[Collection entries]
______
Lipoprotein biosynthesis (diacylglyceryl transfer) in Spirosoma endbachense

Class: Protein modification. Proteins placed by automatic annotation (unreviewed entries).

Member: phosphatidylglycerol--prolipoprotein diacylglyceryl transferase (EC 2.5.1.145). Genes: lgt (GJR95_06820, A0A6P1VRK6), lgt (GJR95_12555, A0A6P1VV23)
  L-cysteinyl-[prolipoprotein] + a 1,2-diacyl-sn-glycero-3-phospho-(1'-sn-glycerol) = an S-1,2-diacyl-sn-glyceryl-L-cysteinyl-[prolipoprotein] + sn-glycerol 1-phosphate + H(+) [RHEA:56712]
Lipoprotein biosynthesis (diacylglyceryl transfer) in Calderihabitans maritimus

Class: Protein modification. Proteins placed by automatic annotation (unreviewed entries).

Member: phosphatidylglycerol--prolipoprotein diacylglyceryl transferase (EC 2.5.1.145). Genes: lgt (KKC1_08060, A0A1Z5HQQ6), lgt (KKC1_17940, A0A1Z5HSY5)
  L-cysteinyl-[prolipoprotein] + a 1,2-diacyl-sn-glycero-3-phospho-(1'-sn-glycerol) = an S-1,2-diacyl-sn-glyceryl-L-cysteinyl-[prolipoprotein] + sn-glycerol 1-phosphate + H(+) [RHEA:56712]
Tmpo
Organism: Mus musculus (translated from human by orthology)
Evidence: text mining, prediction, high-throughput screens or automatic expansion of pathway diagrams; not curated as such by hand
Identifier: Q61029
Protein name: Lamina-associated polypeptide 2, isoforms beta/delta/epsilon/gamma

Text-mined or predicted regulation:
Mapk9 (Mitogen-activated protein kinase 9) acts on Tmpo [NetworKIN; PMID 17570479]
Prkcb (Protein kinase C beta type) acts on Tmpo [NetworKIN; PMID 17570479]
Wt1 induces transcription of Tmpo [ExTRI; PMID 19067769, 19747485, 24747176]
Hic1 (Hypermethylated in cancer 1 protein) induces transcription of Tmpo [ExTRI; PMID 24747176]
Transcription factors without a cited paper, each regulates transcription of Tmpo: Atf4, Irf9, Klf13, Kmt2a [ReMap, DoRothEA confidence D]; Cebpa, Ets1, Fos, Foxa1, Hnf4a, Stat1, Tfap2c [PAZAR, DoRothEA confidence D]; Ctcf [ARACNe-GTEx, PAZAR, DoRothEA confidence D]; E2f1 [ENCODE-proximal, PAZAR, ReMap, DoRothEA confidence B]; Foxm1, Tfdp1 [ARACNe-GTEx, ReMap, DoRothEA confidence C]; Myc [RegNetwork, TRED, DoRothEA confidence D]
Phosphorylation at Ser165 by Prkcb [KEA; PMID 17570479]
Phosphorylation at Ser166 by Prkcb [KEA; PMID 17570479]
______
- _What is needed_
The reply should consist solely of the lines of the data, exact, from the opening line through the line with "Organism: Mus musculus", inclusive.

- _Response to the task_
Lipoprotein biosynthesis (diacylglyceryl transfer) in Spirosoma endbachense

Class: Protein modification. Proteins placed by automatic annotation (unreviewed entries).

Member: phosphatidylglycerol--prolipoprotein diacylglyceryl transferase (EC 2.5.1.145). Genes: lgt (GJR95_06820, A0A6P1VRK6), lgt (GJR95_12555, A0A6P1VV23)
  L-cysteinyl-[prolipoprotein] + a 1,2-diacyl-sn-glycero-3-phospho-(1'-sn-glycerol) = an S-1,2-diacyl-sn-glyceryl-L-cysteinyl-[prolipoprotein] + sn-glycerol 1-phosphate + H(+) [RHEA:56712]
Lipoprotein biosynthesis (diacylglyceryl transfer) in Calderihabitans maritimus

Class: Protein modification. Proteins placed by automatic annotation (unreviewed entries).

Member: phosphatidylglycerol--prolipoprotein diacylglyceryl transferase (EC 2.5.1.145). Genes: lgt (KKC1_08060, A0A1Z5HQQ6), lgt (KKC1_17940, A0A1Z5HSY5)
  L-cysteinyl-[prolipoprotein] + a 1,2-diacyl-sn-glycero-3-phospho-(1'-sn-glycerol) = an S-1,2-diacyl-sn-glyceryl-L-cysteinyl-[prolipoprotein] + sn-glycerol 1-phosphate + H(+) [RHEA:56712]
Tmpo
Organism: Mus musculus (translated from human by orthology)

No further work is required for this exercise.